Bernard Quaife

Personal information
- Full name: Bernard William Quaife
- Born: 24 November 1899 Olton, Solihull, Warwickshire, England
- Died: 27 November 1984 (aged 85) Bridport, Dorset, England
- Batting: Right-handed
- Role: wicket-keeper

Domestic team information
- 1920–1926: Warwickshire
- 1928–1937: Worcestershire

Career statistics
| Competition | FC |
| Matches | 319 |
| Runs scored | 9,594 |
| Batting average | 20.02 |
| 100s/50s | 3/35 |
| Top score | 136* |
| Balls bowled | 312 |
| Wickets | 9 |
| Bowling average | 33.44 |
| 5 wickets in innings | 0 |
| 10 wickets in match | 0 |
| Best bowling | 2–5 |
| Catches/stumpings | 185/53 |
- Source: , 4 August 2008

= Bernard Quaife =

English cricketer

Bernard William Quaife (24 November 1899 – 27 November 1984) was an English first-class cricketer who played more than 300 matches between the wars. He played first for Warwickshire, but later found much more success at Worcestershire, where (unlike at his original county) he became the usual wicket-keeper. He was the son of England Test player Willie Quaife.

Quaife was educated at Solihull School.

He made his first-class debut for Warwickshire against Somerset at Bath in June 1920; he scored 11 and 20.
He played off and on for the next couple of years, though made no significant scores. One remarkable incident occurred in 1922, when Warwickshire played Derbyshire: Billy Bestwick and his son Robert bowled for Derbyshire against Willie Quaife and his son Bernard.

He had a better year in 1923, playing regularly and almost making a maiden hundred against Northamptonshire: he was 99 not out in the first innings when he ran out of partners.
He also took the first of his small haul of wickets when he dismissed Worcestershire's William Fox in late May.
However, this season was to be a one-off: the 704 runs he made easily exceeded the aggregate from his other six summers at Edgbaston, and after 1926 he left Warwickshire.

Quaife played not at all in 1927, making his Worcestershire debut the following June against Sussex and hitting 77 not out in the first innings.
He ended the year with over 900 first-class runs at a little under 26, including his long-awaited first century: 136 not out versus Glamorgan at the start of August.
Quaife captained Worcestershire for the first time in this game, as he was to do frequently later in his career.

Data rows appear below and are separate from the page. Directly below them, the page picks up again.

Osmoregulated periplasmic glucan (OPG) biosynthesis in Rhodopseudomonas palustris (strain BisA53)

Class: Glycan metabolism

Member: Glucans biosynthesis protein G, gene opgG (RPE_0902), UniProt Q07T76
  Location: Periplasm
  Function: Involved in the biosynthesis of osmoregulated periplasmic glucans (OPGs).
  Evidence for the pathway: by sequence model
Member: Glucans biosynthesis glucosyltransferase H, gene opgH (RPE_0901), UniProt Q07T77, EC 2.4.1.-
  Location: Cell inner membrane; Multi-pass membrane protein
  Function: Involved in the biosynthesis of osmoregulated periplasmic glucans (OPGs).
  Evidence for the pathway: by sequence model
Pathway: osmoregulated periplasmic glucan (OPG) biosynthesis
Organism: Sodalis glossinidius (strain morsitans)

Class: Glycan metabolism

Member: Glucans biosynthesis protein G, gene mdoG (SG1045), UniProt Q2NU55
  Location: Periplasm
  Function: Involved in the biosynthesis of osmoregulated periplasmic glucans (OPGs).
  Evidence for the pathway: by sequence model
Pathway: bacterial cellulose biosynthesis
Organism: Salmonella paratyphi A (strain ATCC 9150 / SARB42)

Class: Glycan metabolism

Member: Probable diguanylate cyclase DgcQ, gene dgcQ (SPA0883), UniProt Q5PLI4, EC 2.7.7.65
  2 GTP = 3',3'-c-di-GMP + 2 diphosphate [RHEA:24898]
  Cofactors: Mg(2+)
  Location: Cell inner membrane; Multi-pass membrane protein
  Function: Catalyzes the synthesis of cyclic-di-GMP (c-di-GMP) via the condensation of 2 GTP molecules (By similarity). Cyclic-di-GMP is a second messenger which controls cell surface-associated traits in bacteria. Involved in the regulation of cellulose production (By similarity).
  Evidence for the pathway: by similarity
Pathway: cellulose degradation
Organism: Ruminiclostridium cellulolyticum (strain ATCC 35319 / DSM 5812 / JCM 6584 / H10) (Clostridium cellulolyticum)

Class: Glycan metabolism

Member: Endoglucanase C, gene celCCC (Ccel_0730), UniProt P37699, EC 3.2.1.4
  Endohydrolysis of (1->4)-beta-D-glucosidic linkages in cellulose, lichenin and cereal beta-D-glucans.
  Function: The biological conversion of cellulose to glucose generally requires three types of hydrolytic enzymes: (1) Endoglucanases which cut internal beta-1,4-glucosidic bonds; (2) Exocellobiohydrolases that cut the disaccharide cellobiose from the non-reducing end of the cellulose polymer chain; (3) Beta-1,4-glucosidases which hydrolyze the cellobiose and other short cello-oligosaccharides to glucose.
Member: Endoglucanase D, gene celCCD (Ccel_0840), UniProt P25472, EC 3.2.1.4
  Endohydrolysis of (1->4)-beta-D-glucosidic linkages in cellulose, lichenin and cereal beta-D-glucans.
  Function: The biological conversion of cellulose to glucose generally requires three types of hydrolytic enzymes: (1) Endoglucanases which cut internal beta-1,4-glucosidic bonds; (2) Exocellobiohydrolases that cut the disaccharide cellobiose from the non-reducing end of the cellulose polymer chain; (3) Beta-1,4-glucosidases which hydrolyze the cellobiose and other short cello-oligosaccharides to glucose.
Member: Endoglucanase G, gene celCCG (Ccel_0731), UniProt P37700, EC 3.2.1.4
  Endohydrolysis of (1->4)-beta-D-glucosidic linkages in cellulose, lichenin and cereal beta-D-glucans.
  Function: The biological conversion of cellulose to glucose generally requires three types of hydrolytic enzymes: (1) Endoglucanases which cut internal beta-1,4-glucosidic bonds; (2) Exocellobiohydrolases that cut the disaccharide cellobiose from the non-reducing end of the cellulose polymer chain; (3) Beta-1,4-glucosidases which hydrolyze the cellobiose and other short cello-oligosaccharides to glucose.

He was not at this point the regular wicket-keeper. That position did not fall to him until 1929, there then being no keeper already in the side,
though he did stand in two other matches in 1928.

From 1929 until the end of his career in 1937, Quaife was a regular in the Worcestershire side. His batting, said his Wisden obituarist, was "solid and consistent rather than brilliant",
but he still managed to pass a thousand runs for the season on two occasions, in 1933 and 1935, and to score two further hundreds. He made 107 against Middlesex in 1931, sharing a fourth-wicket stand of 277 with Harold Gibbons (183);
As of 2008 this remains the record Worcestershire partnership against Middlesex for any wicket.
He also struck 109 versus Leicestershire in 1935.

By 1937, Syd Buller had taken over behind the stumps for Worcestershire, and Quaife was coming under pressure from other, younger players. He retired at the end of the season, although he acted as captain for a large number of games in the absence through illness of usual captain Charles Lyttelton for most of the summer.

Apart from his Test-playing father, Quaife had one other notable cricketing relative: his uncle, Walter Quaife, played over 200 first-class games, mainly for Sussex and Warwickshire, between 1884 and 1901.